The GIPCR test identified 69 unique organisms. Most patients (n=42) were positive for 1 pathogen. The maximum number of pathogens found in a test was 4 (n=1). The identified pathogens were bacteria (83%), viruses (13%), and parasites (4%).

Time to IBD diagnosis depended on pathogen type; patients with parasites were diagnosed in 1 month (IQR, 0.75-1), patients with viruses in 3 months (IQR, 1-8), and patients with bacteria in 6 months (IQR, 2-10); P =.001.
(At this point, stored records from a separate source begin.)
25. 24-dehydrocholesterol reductase [Precursor] (DHCR242r), EC 1.3.1.72
   FADH2 + 5alpha-cholesta-7,24-dien-3beta-ol -> FAD + 5alpha-cholest-7-en-3beta-ol  (endoplasmic reticulum)
   Genes: 100769920

26. 3-beta-hydroxysteroid-delta(8),delta(7)-isomerase (EBP2r), EC 5.3.3.5
   5alpha-cholest-8-en-3beta-ol <-> 5alpha-cholest-7-en-3beta-ol  (endoplasmic reticulum)
   Genes: 100765639

27. Lathosterol oxidase (LSTO2r), EC 1.14.19.20
   H+ + NADPH(-4) + O2 + 5alpha-cholest-7-en-3beta-ol -> cholesta-5,7-dien-3beta-ol + NADP(-3) + 2 H2O  (endoplasmic reticulum)
   Genes: 100752960

28. 7-dehydrocholesterol reductase (DHCR72r), EC 1.3.1.21
   cholesta-5,7-dien-3beta-ol + H+ + NADPH(-4) -> NADP(-3) + cholesterol  (endoplasmic reticulum)
   Genes: 100771700

29. sterol O-acyltransferase (acyl-Coenzyme A: cholesterol acyltransferase) (SOAT1), EC 2.3.1.26
   cholesterol + Palmitoyl-CoA (n-C16:0CoA) -> CoA + Cholesterol-ester-palm  (endoplasmic reticulum)
   Genes: (100689317) or (100752385)

30. sterol esterase (SE1), EC 3.1.1.13
   H2O + Cholesterol-ester-palm -> H+ + cholesterol + Hexadecanoate (n-C16:0)  (endoplasmic reticulum)
   Genes: (100771549) or (100759060)

31. sterol O-acyltransferase (acyl-Coenzyme A: cholesterol acyltransferase) (SOAT2)
   cholesterol + (E)-hexadec-2-enoyl-CoA(4-) -> CoA + Cholesterol-ester-palmn  (endoplasmic reticulum)
   Genes: (100689317) or (100752385)

32. sterol esterase (SE3), EC 3.1.1.13
   H2O + Cholesterol-ester-palmn -> H+ + cholesterol + Hexadecenoate (n-C16:1) (n-7)  (endoplasmic reticulum)
   Genes: (100689317) or (100752385)

33. sterol O-acyltransferase (acyl-Coenzyme A: cholesterol acyltransferase) (SOAT3), EC 2.3.1.26
   cholesterol + 9-octadecenoyl-CoA; cis-9-Octadecenoyl-CoA -> CoA + Cholesterol-ester-ol  (endoplasmic reticulum)
   Genes: (100689317) or (100752385)

34. sterol esterase (SE4), EC 3.1.1.13
   H2O + Cholesterol-ester-ol -> H+ + cholesterol + octadecenoate (n-C18:1); cis-9-Octadecenoate  (endoplasmic reticulum)
   Genes: (100689317) or (100752385)

35. sterol O-acyltransferase (acyl-Coenzyme A: cholesterol acyltransferase) (SOAT4), EC 2.3.1.26
   cholesterol + linoleic coenzyme A; 9-cis,12-cis-Linoleic CoA -> CoA + Cholesterol-ester-lin  (endoplasmic reticulum)
   Genes: (100689317) or (100752385)

36. sterol esterase (SE6), EC 3.1.1.13
   H2O + Cholesterol-ester-lin -> H+ + cholesterol + linoleate  (endoplasmic reticulum)
   Genes: (100689317) or (100752385)

37. sterol O-acyltransferase (acyl-Coenzyme A: cholesterol acyltransferase) (SOAT5), EC 2.3.1.26
   cholesterol + Gamma-linolenoyl-CoA(4-); (6Z,9Z,12Z)-Octadecatrienoyl CoA -> CoA + Cholesterol-ester-ala  (endoplasmic reticulum)
   Genes: (100689317) or (100752385)

38. sterol esterase (SE8), EC 3.1.1.13
   H2O + Cholesterol-ester-ala -> H+ + cholesterol + alpha-linolenate  (endoplasmic reticulum)
   Genes: (100689317) or (100752385)

39. sterol O-acyltransferase (acyl-Coenzyme A: cholesterol acyltransferase) (SOAT6), EC 2.3.1.26
   cholesterol + Gamma-linolenoyl-CoA(4-); (6Z,9Z,12Z)-Octadecatrienoyl CoA -> CoA + Cholesterol-ester-gla  (endoplasmic reticulum)
   Genes: (100689317) or (100752385)

40. sterol esterase (SE9), EC 3.1.1.13
   H2O + Cholesterol-ester-gla -> H+ + cholesterol + gamma-linolenate  (endoplasmic reticulum)
   Genes: (100689317) or (100752385)

41. sterol O-acyltransferase (acyl-Coenzyme A: cholesterol acyltransferase) (SOAT7), EC 2.3.1.26
   cholesterol + Arachidonoyl-CoA(4-); all-cis-5,8,11,14-eicosatetraenoyl-CoA -> CoA + Cholesterol-ester-arach  (endoplasmic reticulum)
   Genes: (100689317) or (100752385)

42. sterol esterase (SE10), EC 3.1.1.13
   H2O + Cholesterol-ester-arach -> arachidonate + H+ + cholesterol  (endoplasmic reticulum)
   Genes: (100689317) or (100752385)

43. 24-dehydrocholesterol reductase (NADPH) (DHCR241yr), EC 1.3.1.72
   H+ + NADPH(-4) + Zymosterol; 5alpha-Cholesta-8,24-dien-3beta-ol <-> NADP(-3) + 5alpha-cholest-8-en-3beta-ol  (endoplasmic reticulum)

44. Lathosterol oxidase (LSTO1r), EC 1.14.19.20
   H+ + NADPH(-4) + O2 + 5alpha-cholesta-7,24-dien-3beta-ol -> NADP(-3) + 2 H2O + 7-dehydrodesmosterol; cholesta-5,7,24-trien-3beta-ol  (endoplasmic reticulum)
   Genes: 100752960

45. 7-dehydrocholesterol reductase (DHCR71r), EC 1.3.1.21
   H+ + NADPH(-4) + 7-dehydrodesmosterol; cholesta-5,7,24-trien-3beta-ol -> NADP(-3) + Desmosterol; 3beta-cholesta-5,24-dien-3-ol  (endoplasmic reticulum)
   Genes: 100771700

46. 24-dehydrocholesterol reductase [Precursor] (DHCR243r), EC 1.3.1.72
   FADH2 + Desmosterol; 3beta-cholesta-5,24-dien-3-ol -> cholesterol + FAD  (endoplasmic reticulum)
   Genes: 100769920

47. cytochrome P450 lanosterol 14-alpha-demethylase (LNS14DMr), EC 1.14.14.1
   2 H+ + 3 NADPH(-4) + 3 O2 + lanosterol -> 4,4-dimethyl-5alpha-cholesta-8,14,24-trien-3beta-ol + 3 NADP(-3) + 4 H2O + Formate  (endoplasmic reticulum)
   Genes: 100762189

48. Squalene epoxidase, endoplasmic reticular (NADP) (SQLEr), EC 1.14.14.17
   H+ + NADPH(-4) + O2 + squalene -> NADP(-3) + H2O + (S)-2,3-epoxysqualene  (endoplasmic reticulum)
   Genes: 100764834

49. lanosterol synthase (LNSTLSr), EC 5.4.99.7
   (S)-2,3-epoxysqualene -> lanosterol  (endoplasmic reticulum)
   Genes: 100753498

50. 24-dehydrocholesterol reductase [Precursor] (DHCR241r), EC 1.3.1.72
   Zymosterol; 5alpha-Cholesta-8,24-dien-3beta-ol + FADH2 -> FAD + 5alpha-cholest-8-en-3beta-ol  (endoplasmic reticulum)
   Genes: 100769920

51. 3-beta-hydroxysteroid-delta(8),delta(7)-isomerase (EBP1r), EC 5.3.3.5
   Zymosterol; 5alpha-Cholesta-8,24-dien-3beta-ol -> 5alpha-cholesta-7,24-dien-3beta-ol  (endoplasmic reticulum)
   Genes: 100765639

52. C-4 methyl sterol oxidase (C4STMO2r), EC 1.1.1.170
   4-Methylzymosterol intermediate 2; 3-Keto-4-methylzymosterol + NAD(1-) + O2 -> H+ + CO2 + NADH(2-) + zymosterol intermediate 2  (endoplasmic reticulum)
   Genes: (100754784) or (100764429) or (100767373)

53. C-3 sterol dehydrogenase (4-methylzymosterol) (C3STDH1r), EC 5.3.3.1
   4-Methylzymosterol intermediate 1 + NAD(1-) -> H+ + 4-Methylzymosterol intermediate 2; 3-Keto-4-methylzymosterol + CO2 + NADH(2-)  (endoplasmic reticulum)
   Genes: (100764429) or (100768776)

54. diphosphomevalonate decarboxylase, cytosol (DPMVDc), EC 4.1.1.33
   ATP(4-) + (R)-5-diphosphonatomevalonate(4-) -> ADP(3-) + phosphate + CO2 + Isopentenyl diphosphate  (cytosol)
   Genes: 100766541

55. isopentenyl-diphosphate D-isomerase (IPDDI), EC 5.3.3.2
   Isopentenyl diphosphate <-> Dimethylallyl diphosphate  (cytosol)
   Genes: 100752668 or 100752366

56. farnesyltranstransferase (FRTT), EC 2.5.1.29
   Isopentenyl diphosphate + Farnesyl diphosphate -> Diphosphate(3-) + trans,trans,cis-geranyl-geranyl-PP  (cytosol)
   Genes: 100767405

57. Hydroxymethylglutaryl CoA reductase (ir) in cytosol (HMGCOARc), EC 1.1.1.34
   2 H+ + 2 NADPH(-4) + (3S)-3-hydroxy-3-methylglutaryl-CoA(5-) -> 2 NADP(-3) + CoA + (R)-mevalonate; 3,5-Dihydroxy-3-methylvaleric acid  (cytosol)
   Genes: 100756363

58. mevalonate kinase (atp) cytosol (MEVK1c), EC 2.7.1.36
   ATP(4-) + (R)-mevalonate; 3,5-Dihydroxy-3-methylvaleric acid -> H+ + ADP(3-) + (R)-5-phosphonatomevalonate(3-)  (cytosol)
   Genes: 100751653

59. phosphomevalonate kinase, cytosol (PMEVKc), EC 2.7.4.2
   ATP(4-) + (R)-5-phosphonatomevalonate(3-) -> ADP(3-) + (R)-5-diphosphonatomevalonate(4-)  (cytosol)
   Genes: 100759992

60. Hydroxymethylglutaryl CoA synthase (ir) (HMGCOASi), EC 2.3.3.10
   H2O + Acetoacetyl-CoA + Acetyl-CoA -> H+ + CoA + (3S)-3-hydroxy-3-methylglutaryl-CoA(5-)  (cytosol)
   Genes: 100762235

61. hydroxymethylglutaryl-CoA lyase (HMGL), EC 4.1.3.4
   (3S)-3-hydroxy-3-methylglutaryl-CoA(5-) -> acetoacetate + Acetyl-CoA  (cytosol)
   Genes: 100763147

62. Hydroxymethylglutaryl CoA synthase (ir) (HMGCOASim), EC 2.3.3.10
   H2O + Acetyl-CoA + Acetoacetyl-CoA -> H+ + CoA + (3S)-3-hydroxy-3-methylglutaryl-CoA(5-)  (mitochondrion)
   Genes: 100774684

63. hydroxymethylglutaryl-CoA lyase (HMGLm), EC 4.1.3.4
   (3S)-3-hydroxy-3-methylglutaryl-CoA(5-) -> Acetyl-CoA + acetoacetate  (mitochondrion)
   Genes: 100755385

64. acetoacetyl-CoA synthetase (AACOAT_1), EC 6.2.1.16
   CoA + acetoacetate + ATP(4-) -> Acetoacetyl-CoA + Diphosphate(3-) + AMP(2-)  (mitochondrion)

The most commonly identified pathogen was E coli (71%), specifically enteropathogenic E coli (38%).

Enteropathogenic E coli was observed among more women relative to other organisms (69% vs 39%; P =.02). Patients with enteropathogenic E coli were more likely to take psychotropic or neuropathic medications (35% vs 0; P <.01) and to have lower hemoglobin (9.2 vs 11.7; P <.01) and albumin (3.4 vs 3.8; P =.02) levels.

This study was limited by its observational design. Future studies will be needed to assess the causal relationship between IBD and E coli in stool.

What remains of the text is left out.